§ **Exercise goal**
Beginning with the line below that contains "- gene:Solyc07g054500.4" and ending with the line that contains "- gene:Solyc03g097250.4", copy every line exactly. Copy nothing else.

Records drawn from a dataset
○ ○ ○ ○ ○

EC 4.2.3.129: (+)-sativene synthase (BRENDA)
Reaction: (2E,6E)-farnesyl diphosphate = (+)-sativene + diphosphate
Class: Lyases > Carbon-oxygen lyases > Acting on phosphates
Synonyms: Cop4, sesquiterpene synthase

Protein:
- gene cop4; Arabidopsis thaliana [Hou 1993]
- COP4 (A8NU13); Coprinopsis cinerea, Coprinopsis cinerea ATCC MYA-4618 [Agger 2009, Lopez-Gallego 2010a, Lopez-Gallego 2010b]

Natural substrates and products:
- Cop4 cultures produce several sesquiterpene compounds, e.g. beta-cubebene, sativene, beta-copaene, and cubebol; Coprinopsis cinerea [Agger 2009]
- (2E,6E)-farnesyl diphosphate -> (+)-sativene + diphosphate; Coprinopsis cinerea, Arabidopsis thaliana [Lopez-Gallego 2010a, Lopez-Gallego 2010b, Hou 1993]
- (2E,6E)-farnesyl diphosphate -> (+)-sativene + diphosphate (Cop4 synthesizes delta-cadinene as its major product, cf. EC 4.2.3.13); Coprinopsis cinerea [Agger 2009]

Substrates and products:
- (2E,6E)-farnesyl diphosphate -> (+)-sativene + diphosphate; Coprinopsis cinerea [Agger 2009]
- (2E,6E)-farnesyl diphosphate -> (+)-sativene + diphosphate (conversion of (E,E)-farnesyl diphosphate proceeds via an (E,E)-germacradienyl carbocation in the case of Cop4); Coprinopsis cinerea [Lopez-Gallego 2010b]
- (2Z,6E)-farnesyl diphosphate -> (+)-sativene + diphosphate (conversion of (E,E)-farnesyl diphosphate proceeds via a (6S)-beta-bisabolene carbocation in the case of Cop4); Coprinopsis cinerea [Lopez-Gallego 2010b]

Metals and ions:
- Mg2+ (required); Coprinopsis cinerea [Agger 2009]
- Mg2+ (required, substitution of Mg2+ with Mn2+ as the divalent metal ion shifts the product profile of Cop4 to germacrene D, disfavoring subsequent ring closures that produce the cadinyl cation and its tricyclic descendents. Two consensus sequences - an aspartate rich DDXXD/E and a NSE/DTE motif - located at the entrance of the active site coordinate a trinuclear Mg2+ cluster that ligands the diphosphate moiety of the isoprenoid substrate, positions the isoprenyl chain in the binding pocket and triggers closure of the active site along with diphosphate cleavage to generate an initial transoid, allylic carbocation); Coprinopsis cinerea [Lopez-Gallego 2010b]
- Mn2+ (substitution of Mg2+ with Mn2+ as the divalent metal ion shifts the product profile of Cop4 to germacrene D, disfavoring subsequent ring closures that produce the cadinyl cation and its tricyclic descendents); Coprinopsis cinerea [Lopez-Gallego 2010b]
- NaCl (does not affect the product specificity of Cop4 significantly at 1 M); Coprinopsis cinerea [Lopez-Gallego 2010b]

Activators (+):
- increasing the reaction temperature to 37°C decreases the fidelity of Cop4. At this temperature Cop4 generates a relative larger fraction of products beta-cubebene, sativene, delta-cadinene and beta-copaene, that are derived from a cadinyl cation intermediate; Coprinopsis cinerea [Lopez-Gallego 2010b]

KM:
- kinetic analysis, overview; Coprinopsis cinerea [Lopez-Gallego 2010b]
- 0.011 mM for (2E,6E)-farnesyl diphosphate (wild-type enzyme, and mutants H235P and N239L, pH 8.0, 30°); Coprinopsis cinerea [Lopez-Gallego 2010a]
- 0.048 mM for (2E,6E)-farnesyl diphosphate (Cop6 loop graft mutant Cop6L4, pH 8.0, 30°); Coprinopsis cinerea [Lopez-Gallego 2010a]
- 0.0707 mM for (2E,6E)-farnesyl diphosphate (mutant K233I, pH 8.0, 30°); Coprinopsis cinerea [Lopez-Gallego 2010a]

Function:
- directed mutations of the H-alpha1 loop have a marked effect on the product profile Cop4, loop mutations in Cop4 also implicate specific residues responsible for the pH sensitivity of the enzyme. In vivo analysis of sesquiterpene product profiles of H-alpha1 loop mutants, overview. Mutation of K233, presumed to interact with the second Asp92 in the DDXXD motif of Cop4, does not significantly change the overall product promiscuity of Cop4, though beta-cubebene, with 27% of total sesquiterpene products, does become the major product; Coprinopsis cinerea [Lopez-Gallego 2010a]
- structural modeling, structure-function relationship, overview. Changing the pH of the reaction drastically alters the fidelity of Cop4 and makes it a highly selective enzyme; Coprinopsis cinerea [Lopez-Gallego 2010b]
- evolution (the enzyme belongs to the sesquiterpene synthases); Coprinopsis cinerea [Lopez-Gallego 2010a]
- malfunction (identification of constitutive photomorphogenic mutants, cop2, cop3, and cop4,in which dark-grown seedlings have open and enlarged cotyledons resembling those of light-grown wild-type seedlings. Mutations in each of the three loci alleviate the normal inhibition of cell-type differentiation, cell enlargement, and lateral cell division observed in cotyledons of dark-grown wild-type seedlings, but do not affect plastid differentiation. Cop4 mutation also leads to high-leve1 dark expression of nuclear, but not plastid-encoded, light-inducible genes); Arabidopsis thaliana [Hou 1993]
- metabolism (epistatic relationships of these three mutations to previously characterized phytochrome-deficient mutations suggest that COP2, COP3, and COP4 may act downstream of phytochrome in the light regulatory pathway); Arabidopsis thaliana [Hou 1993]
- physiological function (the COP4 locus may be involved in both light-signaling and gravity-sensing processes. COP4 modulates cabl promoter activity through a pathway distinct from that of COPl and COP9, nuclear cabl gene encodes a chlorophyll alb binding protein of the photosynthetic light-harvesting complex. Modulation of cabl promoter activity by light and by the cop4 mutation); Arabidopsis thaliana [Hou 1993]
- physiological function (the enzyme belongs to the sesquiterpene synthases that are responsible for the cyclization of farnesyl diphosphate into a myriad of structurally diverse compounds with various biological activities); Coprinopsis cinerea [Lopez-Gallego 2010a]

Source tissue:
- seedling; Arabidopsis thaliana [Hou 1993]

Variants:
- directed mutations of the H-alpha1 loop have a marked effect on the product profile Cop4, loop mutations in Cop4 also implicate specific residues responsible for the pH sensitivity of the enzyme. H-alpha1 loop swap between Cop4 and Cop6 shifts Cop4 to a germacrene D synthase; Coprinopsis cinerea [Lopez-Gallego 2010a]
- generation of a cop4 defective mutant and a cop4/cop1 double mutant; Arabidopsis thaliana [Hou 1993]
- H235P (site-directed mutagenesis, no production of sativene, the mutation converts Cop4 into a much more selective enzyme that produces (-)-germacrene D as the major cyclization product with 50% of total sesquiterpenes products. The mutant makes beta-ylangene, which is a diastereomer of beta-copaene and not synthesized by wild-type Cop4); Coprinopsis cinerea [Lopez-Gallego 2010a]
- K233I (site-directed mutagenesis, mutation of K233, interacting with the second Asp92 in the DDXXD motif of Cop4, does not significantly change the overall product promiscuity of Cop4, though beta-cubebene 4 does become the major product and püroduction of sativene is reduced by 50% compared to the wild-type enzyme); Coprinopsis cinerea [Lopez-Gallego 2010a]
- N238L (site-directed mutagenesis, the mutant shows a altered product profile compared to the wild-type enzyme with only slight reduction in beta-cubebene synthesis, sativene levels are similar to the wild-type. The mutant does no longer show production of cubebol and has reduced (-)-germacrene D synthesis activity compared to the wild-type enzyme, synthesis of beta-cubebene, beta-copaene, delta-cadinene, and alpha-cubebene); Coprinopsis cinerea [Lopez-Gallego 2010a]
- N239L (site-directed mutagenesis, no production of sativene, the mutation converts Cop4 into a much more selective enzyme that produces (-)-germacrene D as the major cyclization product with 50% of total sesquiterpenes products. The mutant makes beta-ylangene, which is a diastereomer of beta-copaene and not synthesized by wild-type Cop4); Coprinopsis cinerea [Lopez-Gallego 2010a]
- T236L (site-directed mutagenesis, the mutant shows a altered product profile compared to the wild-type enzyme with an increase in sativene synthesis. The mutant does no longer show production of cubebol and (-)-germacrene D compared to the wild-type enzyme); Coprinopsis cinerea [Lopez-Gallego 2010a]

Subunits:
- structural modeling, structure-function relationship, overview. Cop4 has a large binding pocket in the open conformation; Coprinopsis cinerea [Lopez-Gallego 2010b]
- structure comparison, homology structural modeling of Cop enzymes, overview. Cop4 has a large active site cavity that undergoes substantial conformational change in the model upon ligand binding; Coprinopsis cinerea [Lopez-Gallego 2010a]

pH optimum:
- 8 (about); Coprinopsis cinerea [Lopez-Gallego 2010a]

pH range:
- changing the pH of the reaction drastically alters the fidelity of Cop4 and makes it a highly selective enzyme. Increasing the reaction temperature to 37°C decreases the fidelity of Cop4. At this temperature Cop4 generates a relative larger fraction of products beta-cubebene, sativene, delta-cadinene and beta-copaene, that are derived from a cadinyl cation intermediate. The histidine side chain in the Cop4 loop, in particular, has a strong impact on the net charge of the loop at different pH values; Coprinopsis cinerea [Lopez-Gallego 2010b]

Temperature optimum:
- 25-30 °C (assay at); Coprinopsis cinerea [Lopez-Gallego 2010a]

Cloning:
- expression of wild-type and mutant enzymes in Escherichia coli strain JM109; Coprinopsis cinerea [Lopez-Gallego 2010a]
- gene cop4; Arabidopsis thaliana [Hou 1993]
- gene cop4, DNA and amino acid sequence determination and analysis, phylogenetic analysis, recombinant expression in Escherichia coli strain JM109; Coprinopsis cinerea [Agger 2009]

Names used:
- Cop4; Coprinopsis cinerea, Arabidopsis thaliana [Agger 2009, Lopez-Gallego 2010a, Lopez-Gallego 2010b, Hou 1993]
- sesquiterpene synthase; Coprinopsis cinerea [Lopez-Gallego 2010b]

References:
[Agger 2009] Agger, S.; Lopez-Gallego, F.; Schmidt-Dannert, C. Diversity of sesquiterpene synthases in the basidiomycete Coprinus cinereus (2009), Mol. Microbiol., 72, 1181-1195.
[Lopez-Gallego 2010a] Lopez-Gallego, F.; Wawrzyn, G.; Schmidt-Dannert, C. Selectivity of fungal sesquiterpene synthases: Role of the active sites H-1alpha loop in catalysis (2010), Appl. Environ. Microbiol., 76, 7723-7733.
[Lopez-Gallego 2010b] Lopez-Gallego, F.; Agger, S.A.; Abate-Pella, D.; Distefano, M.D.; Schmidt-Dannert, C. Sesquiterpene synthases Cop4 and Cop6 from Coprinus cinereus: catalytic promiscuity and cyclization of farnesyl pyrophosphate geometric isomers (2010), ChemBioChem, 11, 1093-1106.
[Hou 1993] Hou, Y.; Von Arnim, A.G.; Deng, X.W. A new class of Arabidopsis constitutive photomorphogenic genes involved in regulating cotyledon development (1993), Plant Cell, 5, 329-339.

○ ○ ○ ○ ○

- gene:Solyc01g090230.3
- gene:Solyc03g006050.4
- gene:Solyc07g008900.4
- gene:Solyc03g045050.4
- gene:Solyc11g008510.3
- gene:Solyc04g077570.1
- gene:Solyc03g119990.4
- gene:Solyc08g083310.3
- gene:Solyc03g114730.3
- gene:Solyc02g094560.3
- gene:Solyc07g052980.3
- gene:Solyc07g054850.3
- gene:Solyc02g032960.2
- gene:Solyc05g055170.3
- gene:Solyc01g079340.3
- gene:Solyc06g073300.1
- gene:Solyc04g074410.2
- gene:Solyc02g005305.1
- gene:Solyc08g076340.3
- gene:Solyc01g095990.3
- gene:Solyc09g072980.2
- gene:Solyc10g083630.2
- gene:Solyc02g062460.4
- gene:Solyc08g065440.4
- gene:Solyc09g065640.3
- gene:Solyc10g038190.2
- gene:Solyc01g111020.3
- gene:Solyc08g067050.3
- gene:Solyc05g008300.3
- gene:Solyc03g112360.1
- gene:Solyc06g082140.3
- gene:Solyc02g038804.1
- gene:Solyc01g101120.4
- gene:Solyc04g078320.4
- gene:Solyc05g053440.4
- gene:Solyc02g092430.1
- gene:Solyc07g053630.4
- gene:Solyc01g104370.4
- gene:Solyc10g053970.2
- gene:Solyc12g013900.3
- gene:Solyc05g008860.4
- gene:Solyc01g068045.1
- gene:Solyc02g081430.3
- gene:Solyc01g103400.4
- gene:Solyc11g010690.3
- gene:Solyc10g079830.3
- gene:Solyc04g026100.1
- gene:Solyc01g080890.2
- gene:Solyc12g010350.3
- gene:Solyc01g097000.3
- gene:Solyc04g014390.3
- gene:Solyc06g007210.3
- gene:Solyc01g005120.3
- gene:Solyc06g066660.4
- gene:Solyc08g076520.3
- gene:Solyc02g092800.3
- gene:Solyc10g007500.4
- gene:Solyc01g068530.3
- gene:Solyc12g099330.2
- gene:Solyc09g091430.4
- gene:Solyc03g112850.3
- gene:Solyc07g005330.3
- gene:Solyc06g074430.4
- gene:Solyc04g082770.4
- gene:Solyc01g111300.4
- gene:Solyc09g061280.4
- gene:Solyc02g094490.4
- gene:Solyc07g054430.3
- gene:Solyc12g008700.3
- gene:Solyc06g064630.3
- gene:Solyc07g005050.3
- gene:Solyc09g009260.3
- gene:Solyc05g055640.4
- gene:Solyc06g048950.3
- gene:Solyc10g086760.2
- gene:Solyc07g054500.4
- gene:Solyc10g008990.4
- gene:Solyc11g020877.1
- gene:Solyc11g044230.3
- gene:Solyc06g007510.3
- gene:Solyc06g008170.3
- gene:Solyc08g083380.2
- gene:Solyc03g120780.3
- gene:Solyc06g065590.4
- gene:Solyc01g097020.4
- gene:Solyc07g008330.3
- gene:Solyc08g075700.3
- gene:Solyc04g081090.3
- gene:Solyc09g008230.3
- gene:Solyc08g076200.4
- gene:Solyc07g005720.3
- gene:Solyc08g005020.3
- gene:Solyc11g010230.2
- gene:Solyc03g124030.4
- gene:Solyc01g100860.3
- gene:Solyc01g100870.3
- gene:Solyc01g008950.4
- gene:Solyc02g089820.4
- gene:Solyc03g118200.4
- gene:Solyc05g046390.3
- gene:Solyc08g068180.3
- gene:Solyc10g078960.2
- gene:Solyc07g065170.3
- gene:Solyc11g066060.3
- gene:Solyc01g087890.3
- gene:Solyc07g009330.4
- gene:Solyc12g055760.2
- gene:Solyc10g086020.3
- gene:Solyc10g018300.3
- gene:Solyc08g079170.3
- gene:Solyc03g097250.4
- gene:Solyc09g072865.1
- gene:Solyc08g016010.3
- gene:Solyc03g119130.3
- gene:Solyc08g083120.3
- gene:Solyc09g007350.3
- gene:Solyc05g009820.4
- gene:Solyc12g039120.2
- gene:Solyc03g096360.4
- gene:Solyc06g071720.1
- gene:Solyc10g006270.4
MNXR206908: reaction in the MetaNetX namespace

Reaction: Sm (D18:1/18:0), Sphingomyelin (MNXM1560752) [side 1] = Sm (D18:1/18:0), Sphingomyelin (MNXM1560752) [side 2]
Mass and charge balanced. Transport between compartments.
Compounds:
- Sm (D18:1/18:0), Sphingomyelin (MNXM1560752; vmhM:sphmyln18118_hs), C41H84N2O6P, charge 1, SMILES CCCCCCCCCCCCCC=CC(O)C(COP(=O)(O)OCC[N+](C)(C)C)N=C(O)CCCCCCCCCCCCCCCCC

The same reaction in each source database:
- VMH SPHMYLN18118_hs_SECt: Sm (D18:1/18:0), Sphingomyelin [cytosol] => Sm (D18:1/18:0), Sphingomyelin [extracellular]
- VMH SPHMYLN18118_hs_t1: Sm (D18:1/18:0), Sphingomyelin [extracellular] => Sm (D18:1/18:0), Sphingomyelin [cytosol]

○ ○ ○ ○ ○

§ **Solution to this problem**
- gene:Solyc07g054500.4
- gene:Solyc10g008990.4
- gene:Solyc11g020877.1
- gene:Solyc11g044230.3
- gene:Solyc06g007510.3
- gene:Solyc06g008170.3
- gene:Solyc08g083380.2
- gene:Solyc03g120780.3
- gene:Solyc06g065590.4
- gene:Solyc01g097020.4
- gene:Solyc07g008330.3
- gene:Solyc08g075700.3
- gene:Solyc04g081090.3
- gene:Solyc09g008230.3
- gene:Solyc08g076200.4
- gene:Solyc07g005720.3
- gene:Solyc08g005020.3
- gene:Solyc11g010230.2
- gene:Solyc03g124030.4
- gene:Solyc01g100860.3
- gene:Solyc01g100870.3
- gene:Solyc01g008950.4
- gene:Solyc02g089820.4
- gene:Solyc03g118200.4
- gene:Solyc05g046390.3
- gene:Solyc08g068180.3
- gene:Solyc10g078960.2
- gene:Solyc07g065170.3
- gene:Solyc11g066060.3
- gene:Solyc01g087890.3
- gene:Solyc07g009330.4
- gene:Solyc12g055760.2
- gene:Solyc10g086020.3
- gene:Solyc10g018300.3
- gene:Solyc08g079170.3
- gene:Solyc03g097250.4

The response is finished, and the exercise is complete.